Décidément, Francis... Le darwinisme social, ce qu'a bien pu penser Spencer, les "conceptions du monde" résultant de telle théorie en biologie, franchement, je m'en fiche complètement, ce n'est pas cela que j'entends lorsque je parle de darwinisme. Mais une seule et unique chose, une théorie en biologie précisément, susceptible d'être un modèle utile pour décrire et comprendre certains phénomènes, lequel modèle propose, pardon de me citer encore, un mécanisme explicatif rendant compte de la diversification et de l'évolution des espèces. C'est absolument tout.
Pour aller très vite, et me citer encore, parce que nous avons déjà eu pas mal de fois cette discussion, ce modèle repose sur le postulat suivant : variabilité préexistante des caractères héréditaires dues aux mutations, sélection par l'environnement de individus qui par ce hasard sont les plus aptes à s'y adapter.
Et il ne s'agit pas du tout de la pseudo tautologie bien grasse, argutie qui me semble être un modèle de mauvaise foi, que vous essayez de placer à tout prix, à quoi vous voulez réduire tout le darwinisme en tant que théorie... Le
fittest, c'est celui qui est le plus adapté ; on n'est pas plus adapté à la survie, mais on survit, et de ce fait a plus de chances de transmettre les caractéristiques favorables à cette survie, parce qu'on est plus adapté à un milieu donné.

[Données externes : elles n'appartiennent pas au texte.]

# interleukin-13 receptor binding (GO:0005144)

Organism: Mus musculus
Source: miEAA, GO Annotations indirect mature

microRNAs (3):
- mmu-miR-125a-5p
- mmu-let-7a-5p
- mmu-let-7e-5p
microRNA: gga-miR-489-3p
Species: Gallus gallus
Database: miRDB v6.0
Method: targets predicted by MirTarget, scored from 50 to 100; a score above 80 is most likely real

Predicted targets, score 80 to 90 (29):
TTC39C, EIF2AK4, SLC25A24, HHIP, CARS, LPP, SLITRK1, C2CD5, DGAT2, PPP1CB, LOC417507, KDM4C, PARVB, CREB1, OGDHL, NYX, CCN3, KDF1, BTAF1, TSC22D2, KCTD15, SRP54, POLR3G, SLC38A4, TMEM119,
RGS13, FGL1A, SPATA18, HSPA12A

Predicted targets, score 90 to 100 (13):
- ADAMTS5 (ADAM metallopeptidase with thrombospondin type 1 motif 5)
- ADGRD1 (adhesion G protein-coupled receptor D1)
- ANTXR2 (ANTXR cell adhesion molecule 2)
- ASXL2 (additional sex combs like 2, transcriptional regulator)
- COLEC11 (collectin subfamily member 11)
- DCAF13 (DDB1 and CUL4 associated factor 13)
- FAF1 (Fas associated factor 1)
- FBN1 (fibrillin 1)
- GABBR2 (gamma-aminobutyric acid type B receptor subunit 2)
- INPP5A (inositol polyphosphate-5-phosphatase A)
- PLEKHA1 (pleckstrin homology domain containing A1)
- SLC30A7 (solute carrier family 30 member 7)
- TMEM97 (transmembrane protein 97)

Transcript models since retired from RefSeq, score 80 or more (35):
- XM_004935236
- XM_015285099
- XM_015291440
- XM_015273257
- XM_004942641
- XM_015286659
- XM_015291624
- XM_004949080
- XM_015289372
- XM_004935235
- XM_015291670
- XM_015291650
- XM_015289373
- XM_015280086
- XM_015286660
- XM_015291438
- XM_015291625
- XM_015291638
- XM_015286163
- XM_015289010
- XM_015284844
- XM_015291436
- XM_015291664
- XM_015291435
- XM_015291647
- XM_015286585
- XM_015295682
- XM_015289009
- XM_015292470
- XM_015287618
- XM_015291439
- XM_015291720
- XM_004941419
- XM_015291675
- XM_015292954
CRYGS (Homo sapiens): relations recorded in MSigDB transcription factor motif sets

CRYGS has its expression controlled by CRX; FOXM1; FOXO4; JUN; MAFG; NFE2; NFE2L2; PITX2.
Organism: Rattus norvegicus
Source: Alliance of Genome Resources disease annotations
Evidence codes: IEA electronic annotation

Associated genes (2):
- Fcgr2a (Fc gamma receptor 2A): implicated via orthology, IEA based on FCGR2A (Hsa)
- Fcgr2al1 (Fc gamma receptor 2A like 1): implicated via orthology, IEA based on FCGR2A (Hsa)

Disease: haemophilus meningitis
A bacterial meningitis that has material basis in Haemophilus influenzae infection.
Identifier: DOID:0080179
Synonyms: Haemophilus influenzae meningitis; Haemophilus influenzae meningitis type B; Haemophilus parainfluenzae Meningitis; Hemophilus influenzae Meningitis Type B; Hemophilus Meningitis; HiB Meninigitis
Parent terms: is a Haemophilus Infections; is a bacterial meningitis
High expression, continued:
PCDHGB1, BAG6, STK38, FMR1, RBMXL1, GNPDA2, PANK2, ESPN, ZNF263, USP16, USPL1, EN1, CEP170, NPIPB8, TTC7B, ZSCAN16, NFYC, SNRPA, OR13A1, FAU, ECRG4, PRDM1, OVCA2, POU2F1, PHC2,
ROR1, PKNOX1, SALL2, ZNF556, ZDHHC8BP, FLJ37201, IFNE, ZNF670, SMARCC2, ATF1, WIPI1, ZFAT, GCOM1, PGM1, EPC1, SPPL2B, DIP2C, MGAT1, AMIGO1, NPDC1, USP51, PTCD3, MCEE, MSX2P1, GLE1,
RRN3, HNRNPH3, RFC2, ZNF599, SRCAP, FCSK, SAMD3, TRIM62, SKOR1, C2orf68, NOP56, ZC3H18, ANKK1, GET3, CDH22, TAF2, RC3H1, COPB1, DAB2IP, SF3A2, ZBED8, TNKS2, RBM14, OR4A47, TRIB1,
TAF7, NR1D2, KCNC1, DHRS12, MRFAP1L1, H3C1, KIAA0087, TRIM26, RBFOX3, HEATR6, POLR2B, MED9, LYG1, ARAF, C9orf72, ZNF121, CCDC144NL, PRKRA, REPS1, FAM218A, LAMC2, ILKAP, ZGLP1, ZNF397, MMS19,
DEPP1, MAN1C1, CYP4X1, GPR19, CYS1, CLCN2, MBTD1, C14orf132, HLTF, GUSBP2, TMEM128, HYI, LOC285074, ZNF567, RBBP4, CWC22, CCDC57, ZNF830, TEPSIN, NCAPD3, RBM12, EWSR1, EIF3G, ZNF256, RPA2,
CIAO3, CCNL2, ZNF774, H3-5, PPARG, ZNF202, NCR3, NRIP2, RNF222, PLCH2, BARHL1, MAST1, ARHGEF10L, KCTD5, QTRT1, CAPN10, NFIX, MATCAP1, H3C8, NPM1P39, LMNB2, SLF1, GINS1, KIF2C, ADAMDEC1,
BRAT1, FAM131B, CHRD, RMND5A, ZNF134, ATAD5, ETV1, TGFBRAP1, NPPC, LYST, PCDHA13, B3GAT3, PCGF3, SCAF8, UPF3B, LINC01089, SLC26A10P, MESP1, CLSTN3, UNK, FZD10-AS1, H3Y1, CNOT6, NDUFB11, GABRD,
NPIPB5, SLIRP-OT1, GOLT1A, RPAIN, XRCC6, SLC39A1, ABHD17AP3, PMF1, PPP1R13L, YEATS2, FANCA, ZKSCAN5, ETAA1, METTL13, TMCC2, LRCH3, RAD51C, HAUS8, CSNK2B, C17orf100, CDKN1B, LTK, EDEM2, ABHD2, PRXL2C,
NAE1, IQCC, CARMIL2, MARCO, EXOSC10, ZNF607, FANCC, RAD54L2, CREB1, ZNF44, PPT2, ZNF343, SAMD10, ROGDI, PHKA2, SZT2, SCNN1G, CARS2, INTS10, VIT, POU2F2, POGZ, KLF9, ING2, DEK,
CFP, CREB3L4, C8orf76, CWF19L2, VPS54, LOC220729, PARPBP, TRAPPC11, ARID4B, GRID2, FBXL15, ZNF700, PGBD3, PHOSPHO2, ZCCHC3, CCDC138, ATP11B, GGH, RPL23AP32, NUP107, EPB41, OSGEP, PRDX5, PIP4P1, PDE3B,
BDP1, THOC5, TRPM7, F2, DNAAF2, CDPF1, PLPP6, LOC728637, FAABTP, POLR3K, RSF1, DNAJC12, PCDHGB8P, AP4M1, LIN7A, ZNF521, DTX3, LY6G6C, DIPK2A, LOC646670, DIPK1B, BCL9L, MATCAP2, SEPTIN12, PCM1,
ANKRD28, OBI1, TARBP2, C5orf46, OR5A2, LETMD1, BAHCC1, ZNF300, CCT8, ICA1L, SPRR3, NUBP2, TFB2M, NT5C1A, FOXJ2, IRF6, QRICH1, SETX, PPIP5K1, PTPRB, ZBTB9, CACNA1A, EP300, MAGI1, PNISR,
RPH3AL, LOC100288893, SRA1, TAS2R19, TCAIM, IL37, ZNF140, PRR14, TAS2R5, FOLR1, LOC728485, ZBTB38, NPIPB15, PCGF6, RABGGTB, DHX29, CRIP3, ERMARD, NAAA, CICP26, ZNF582, TIA1, RNF112, ANKRD36C, STX10,
RDH5, CSNK1G2, CRELD2, NSMCE4A, GNG13, CDK9, PLAGL2, PRO2012, ZC3H4, ADAMTS18, HNRNPA1, IFT38, PMS2P10, CAPN14, NTF3, POP7, SPMIP10, RIC8B, EDEM3, CXCR2P1, ZNF154, HNRNPDL, GLRX, TK1, ARHGAP29,
LINC00265, USP20, TMEM266, TIMM13, EZH1, CCDC18, GMPPA, ZNF540, ZNF175, PPP3CC, CTCF, RPL34, CHD8, PEF1, PAXIP1-DT, MBD6, CASP3, MARK3, DPEP1, MED20, PLK1, MALT1, FASTKD1, LOC100129104, DNAJC25,
COX6B2, FMNL3, TFAMP1, IGHMBP2, MRPL54, TOP3B, GUSBP11, STARD10, ZNF75D, PCDHGB4, GAK, PRM1, TIMELESS, PCNX2, AGAP11, WFDC1, TMPO, DCP1A, CYP39A1, TRIM39, ZNF439, CLEC11A, ARMC7, UBAC2, STK10,
ZSCAN32, CAMK2B, SRGAP3, WDR73, ZNF526, COL28A1, CALML4, ZNF566, ZNF761, HOOK1, TUG1, EIF2S2, TIFA, KATNA1, ZNF514, FAM184A, FXYD2, ZUP1, TCEAL6, ZNF764, SPEN, SPTB, TNRC6C, ADAM22, BORCS6,
DELE1, NPEPL1, UNC119, RAPGEF6, GNPNAT1, FGF5, DUS3L, PRR16, U2AF2, COMMD2, BICD2, HNRNPA2B1, ELK4, SPATA9, SPART, KIAA1586, NHLRC4, PCP2, NFYA, SRRM1, CDAN1, TRIM74, SERBP1, SSC5D, LYN,
FLNB, NUAK2, NUP62, GPBP1, POU5F2, MGC16142, EYA3, DDX55, POLD3, SYNE2, KLC2, ZNF23, ZNF304, CSTF1, TMEM35B, DECR2, SLC25A5, PPP1R3E, RFWD3, SLC71A2, RNF183, NACA, CSK, RPS15A, ALG10B,
PLEKHA8, RRS1, RUVBL2, ARID3C, PPP6R3, GJB5, ZRSR2, TRIM52, C1QTNF2, FGFRL1, CCZ1, PRKAA2, MSANTD2, GPT, GGT6, GLA, AOX1, ICE2, ZNF222, MRPL38, NFRKB, NCOA3, VWC2, MED13L, RABL6,
RNF150, CASP8AP2, APOO, NKX2-1, RPL29, OR13J1, SMCHD1, TBP, CPN2, PRSS30P, SPINT2, MAU2, SSRP1, L3MBTL2, CTDSP1, MRPL27, HYMAI, RPS6, CFLAR, OR10K1, KCNRG, AARS2, ELOB, MLXIP, ACSM1,
PKD1P1, RPL37A, HNRNPU, SUGT1P3, TXNL4B, SF3A3, RIPK3, SOCS5, HAGH, LSM14A, GKAP1, LOC729409, LOC441728, CACNA1G, MAGEE2, FAM153A, DCAF8, ZNF781, HSD17B1, KIF18B, LINC00619, CAMSAP1, LOC284837, SMC3, TAS2R45,
LGR4, PRR11, TET1, MMP9, CPSF4, HNRNPA1P12, ZNF534, ELAVL3, GALNT7, PHC3, AMZ2P1, GCN1, IRS1, CCDC144A, YAE1, RANBP10, GTF2A1, EML5, BPTF, RINL, HLA-DPB2, PPIG, CNOT2, IGSF21, NUDCD1,
SCGN, TBCCD1, MATN1, RBMX, GCNT1, FOXD3, SLC25A39, PRLH, C12orf56, TMEM218, NECAP1, CCR3, MGA, MOGAT2, LCE2A, EZH2, HS3ST3B1, PRPF38A, SNW1, DDX5, NUCLEOLIN, PPP1CA, GON4L, MRFAP1, VTN,
FLJ33534, PABPN1, WDR62, PTCH2, SLC36A1, ITPKC, DOP1A, CEP295, PCDHAC2, NAPRT, UBE2I, PTOV1, COL27A1, WTIP, RRP15, PGK2, FAF2, MAP3K6, LAMB1, ZNF382, JMJD1C, SUN5, AMER3, DCUN1D3, MCM8,
NAA16, ZNF34, UXT, DGKG, CCS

L'"amélioration" du vivant qui résulte d'une telle description n'est certes pas une amélioration qualitative sur une échelle graduée allant du moins au plus valeureux en soi, mais n'est qu'une amélioration circonstancielle, dépendant du rapport entre une variété préexistante et aléatoire donnée, et un milieu qui est lui-même en constant changement, ce qui fait, comme vous n'avez manqué de le remarquer, croyant par là enfoncer le darwinisme alors qu'à mon sens vous l'avez plutôt confirmé, que le "meilleur", le
fittest d’aujourd’hui est en passe de devenir le raté, le
misfit de demain, dans un environnement en perpétuel mouvement.
»
Le darwinisme, dans ses effets philosophiques, économiques et sociaux, a beaucoup emprunté au christianisme sur ce plan précis du sacrifice, l'horreur, outre qu'il fonctionnerait comme un régime transcendant qui se priverait de transcendance, est que son principe d'élimination améliorante, d'élagage de la race par l'épreuve, va comme un gant à toutes les expérimentations du vingtième siècle qui alignèrent l'humain sur le sort animal et qu'il est inutile de nommer ici.
Il n'en est pas question ! Que le darwinisme soit vrai ou faux, ou approchant plus ou moins de la vérité, la question reste ouverte (en tant que théorie scientifique, je persiste à le considérer comme brillant, simple et très performant), mais fût-il "vrai", toujours en tant que théorie scientifique strictement, il n'engagerait à rien, rien du tout, en termes "philosophiques", idéologiques ou axiologiques.
Votre Spencer aurait mieux fait de lire Hume au lieu de dire des bêtises, et de prendre la mesure imprenable qui existe entre le
is, qui est tout ce dont se préoccupe une théorie scientifique, et le
ought, concernant la façon dont nous jugeons devoir mener nos vies, entre lesquels il y a tout un monde.